Graduate Program in Informatics, Federal University of Espírito Santo, Vitória 29075-910, ES, Brazil.
Graduate Program in Electrical Engineering, Federal University of Espírito Santo, Vitória 29075-910, ES, Brazil.
Sensors (Basel). 2024 Sep 25;24(19):6212. doi: 10.3390/s24196212.
Robotic walking devices can be used for intensive exercises to enhance gait rehabilitation therapies. Mixed Reality (MR) techniques may improve engagement through immersive and interactive environments. This article introduces an MR-based multimodal human-robot interaction strategy designed to enable shared control with a Smart Walker. The MR system integrates virtual and physical sensors to (i) enhance safe navigation and (ii) facilitate intuitive mobility training in personalized virtual scenarios by using an interface with three elements: an arrow to indicate where to go, laser lines to indicate nearby obstacles, and an ellipse to show the activation zone. The multimodal interaction is context-based; the presence of nearby individuals and obstacles modulates the robot's behavior during navigation to simplify collision avoidance while allowing for proper social navigation. An experiment was conducted to evaluate the proposed strategy and the self-explanatory nature of the interface. The volunteers were divided into four groups, with each navigating under different conditions. Three evaluation methods were employed: task performance, self-assessment, and observational measurement. Analysis revealed that participants enjoyed the MR system and understood most of the interface elements without prior explanation. Regarding the interface, volunteers who did not receive any introductory explanation about the interface elements were mostly able to guess their purpose. Volunteers that interacted with the interface in the first session provided more correct answers.

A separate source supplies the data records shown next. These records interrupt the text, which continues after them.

# Vitamin B6 metabolism - Thermoanaerobacterium thermosaccharolyticum M0795
KEGG pathway tto00750
Organism: Thermoanaerobacterium thermosaccharolyticum M0795 (Prokaryotes > Bacteria > Clostridia > Thermoanaerobacterium)
Class: Metabolism > Metabolism of cofactors and vitamins

Reactions:
  D-Ribose 5-phosphate + D-Glyceraldehyde 3-phosphate + L-Glutamine => Pyridoxal phosphate. D-Ribose 5-phosphate + D-Glyceraldehyde 3-phosphate + L-Glutamine <=> Pyridoxal phosphate + L-Glutamate + 3 H2O + Orthophosphate (R10089, EC 4.3.3.6). Catalysed by pyridoxal 5'-phosphate synthase pdxS subunit: Thethe_00848; pyridoxal 5'-phosphate synthase pdxT subunit: Thethe_00849.
  O-Phospho-4-hydroxy-L-threonine => 4-Hydroxy-L-threonine. O-Phospho-4-hydroxy-L-threonine + H2O <=> 4-Hydroxy-L-threonine + Orthophosphate (R05086, EC 4.2.3.1). Catalysed by threonine synthase: Thethe_02639.

Modules complete in this genome:
  Pyridoxal phosphate biosynthesis, R5P + glyceraldehyde-3P + glutamine => pyridoxal-P (M00916)
KBase model GCF_001007935.1: Vitamin B6 metabolism
Organism: Nitrosomonas communis
6 reactions and 5 genes.
The model file names no subsystems; reactions are grouped by the subsystem or pathway that their identifiers have in BiGG, VMH, KEGG or MetaCyc.

1. pyridoxine 5'-phosphate synthase (rxn04070_c0), EC 2.6.99.2
   1-deoxy-D-xylulose5-phosphate + 3-Amino-2-oxopropyl phosphate => 2 H2O + Phosphate + H+ + Pyridoxine phosphate  (cytosol)
   Genes: AAW31_RS15575
   KEGG R05838

2. D-erythrose 4-phosphate:NAD+ oxidoreductase (rxn01331_c0), EC 1.2.1.72
   H2O + NAD + D-Erythrose4-phosphate => NADH + 2 H+ + 4-Phosphoerythronate  (cytosol)
   Genes: AAW31_RS12045
   KEGG R01825

3. NAD-dependent threonine 4-phosphate dehydrogenase (rxn03951_c0), EC 1.1.1.262
   NAD + 4-(Phosphonooxy)-threonine <=> NADH + H+ + 2-Amino-3-oxo-4-phosphonooxybutyrate  (cytosol)
   Genes: AAW31_RS13480
   KEGG R05681

4. O-Phospho-4-hydroxy-L-threonine phospho-lyase (adding water) (rxn03446_c0), EC 4.2.3.1
   H2O + 4-(Phosphonooxy)-threonine => Phosphate + 4-Hydroxy-L-threonine  (cytosol)
   Genes: AAW31_RS16415
   KEGG R05086

5. O-Phospho-4-hydroxy-L-threonine:2-oxoglutarate aminotransferase (rxn03445_c0), EC 2.6.1.52
   2-Oxoglutarate + 4-(Phosphonooxy)-threonine <=> L-Glutamate + 2-Oxo-3-hydroxy-4-phosphobutanoate  (cytosol)
   Genes: AAW31_RS16750
   KEGG R05085

6. Pyridoxal 5-phosphate synthase (rxn05144_c0)
   L-Glutamine + Glyceraldehyde3-phosphate + D-Ribulose5-phosphate => 3 H2O + Phosphate + Pyridoxal phosphate + L-Glutamate + H+  (cytosol)

Genes: AAW31_RS15575, AAW31_RS12045, AAW31_RS13480, AAW31_RS16415, AAW31_RS16750
One subsystem of GCA_013009555.1 (dienerlab/2026_strain_course), a genome-scale metabolic model of an organism or community that the file does not name: 13 reactions and 8 genes.

reaction | equation | compartment | EC | gene rule | PMID
Pyridoxamine-5'-phosphate:oxygen oxidoreductase (deaminating) | H2O + O2 + Pyridoxamine phosphate → NH3 + H2O2 + Pyridoxal phosphate | cytosol | 1.4.3.5 | CP046176_1_1723 | -
pyridoxine 5'-phosphate oxidase (anaerboic | NAD + Pyridoxine phosphate ⇌ H+ + NADH + Pyridoxal phosphate | cytosol | 1.4.3.5 | CP046176_1_1723 | -
Pyridoxamine:oxygen oxidoreductase (deaminating) | H2O + O2 + PM → NH3 + H2O2 + Pyridoxal | cytosol | 1.4.3.5 | CP046176_1_1723 | -
Pyridoxine:oxygen oxidoreductase (deaminating) | O2 + Pyridoxol → H2O2 + Pyridoxal | cytosol | 1.4.3.5 | CP046176_1_1723 | -
D-erythrose 4-phosphate:NAD+ oxidoreductase | H2O + NAD + D-Erythrose4-phosphate ⇌ 2 H+ + NADH + 4-Phosphoerythronate | cytosol | 1.2.1.72 | CP046176_1_2550 | -
4-phospho-D-erythronate:NAD+ 2-oxidoreductase | NAD + 4-Phosphoerythronate ⇌ H+ + NADH + 2-Oxo-3-hydroxy-4-phosphobutanoate | cytosol | 1.1.1.290 | CP046176_1_4367 | -
O-Phospho-4-hydroxy-L-threonine:2-oxoglutarate aminotransferase | 2-Oxoglutarate + 4-(Phosphonooxy)-threonine ⇌ L-Glutamate + 2-Oxo-3-hydroxy-4-phosphobutanoate | cytosol | 2.6.1.52 | CP046176_1_2249 | -
3-Phosphoserine:2-oxoglutarate aminotransferase | 2-Oxoglutarate + phosphoserine ⇌ L-Glutamate + 3-Phosphonooxypyruvate | cytosol | 2.6.1.52 | CP046176_1_2249 | -
1-Deoxy-D-xylulose-5-phosphate pyruvate-lyase (carboxylating) | Pyruvate + H+ + Glyceraldehyde3-phosphate → CO2 + 1-deoxy-D-xylulose5-phosphate | cytosol | 2.2.1.7 | CP046176_1_2134 or CP046176_1_478 | -
pyridoxine 5'-phosphate synthase | 1-deoxy-D-xylulose5-phosphate + 3-Amino-2-oxopropyl phosphate → H+ + 2 H2O + Phosphate + Pyridoxine phosphate | cytosol | 2.6.99.2 | CP046176_1_3708 | -
Pyridoxine 5-phosphate:oxygen oxidoreductase (deaminating) | O2 + Pyridoxine phosphate → H2O2 + Pyridoxal phosphate | cytosol | 1.4.3.5 | CP046176_1_1723 | -
NAD-dependent threonine 4-phosphate dehydrogenase | NAD + 4-(Phosphonooxy)-threonine ⇌ H+ + NADH + 2-Amino-3-oxo-4-phosphonooxybutyrate | cytosol | 1.1.1.262 | CP046176_1_1433 | -
4-(phosphonooxy)threonine:NAD oxidoreductase | NAD + 4-(Phosphonooxy)-threonine → CO2 + NADH + 3-Amino-2-oxopropyl phosphate | cytosol | 1.1.1.262 | CP046176_1_1433 | -

Genes: CP046176_1_1723, CP046176_1_2550, CP046176_1_2249, CP046176_1_4367, CP046176_1_2134, CP046176_1_478, CP046176_1_1433, CP046176_1_3708

Subsystem: pyridoxal 5'-phosphate biosynthesis I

In future research, virtual elements will be integrated with the physical environment to enhance user safety during navigation, and the control strategy will be improved to consider both physical and virtual obstacles.
机器人步行设备可用于强化训练,以增强步态康复治疗。混合现实 (MR) 技术可以通过沉浸式和互动式环境提高参与度。本文介绍了一种基于 MR 的多模态人机交互策略,旨在与智能助行器实现共享控制。MR 系统集成了虚拟和物理传感器,以(i) 增强安全导航,(ii) 通过使用具有三个元素的界面在个性化虚拟场景中促进直观的移动性训练:箭头指示行进方向,激光线指示附近障碍物,以及椭圆表示激活区域。多模态交互是基于上下文的;在导航过程中,存在附近人员和障碍物会调节机器人的行为,以简化避碰,同时允许适当的社交导航。进行了一项实验来评估所提出的策略和界面的自解释性质。志愿者被分为四组,每组在不同的条件下进行导航。采用了三种评估方法:任务绩效、自我评估和观察测量。分析表明,参与者喜欢 MR 系统,并且大多数能够在没有预先解释的情况下理解大多数界面元素。关于界面,没有收到关于界面元素的任何介绍性解释的志愿者大多能够猜测其用途。在第一会话中与界面进行交互的志愿者提供了更多正确的答案。在未来的研究中,将虚拟元素与物理环境集成,以提高导航过程中的用户安全性,并改进控制策略以同时考虑物理和虚拟障碍物。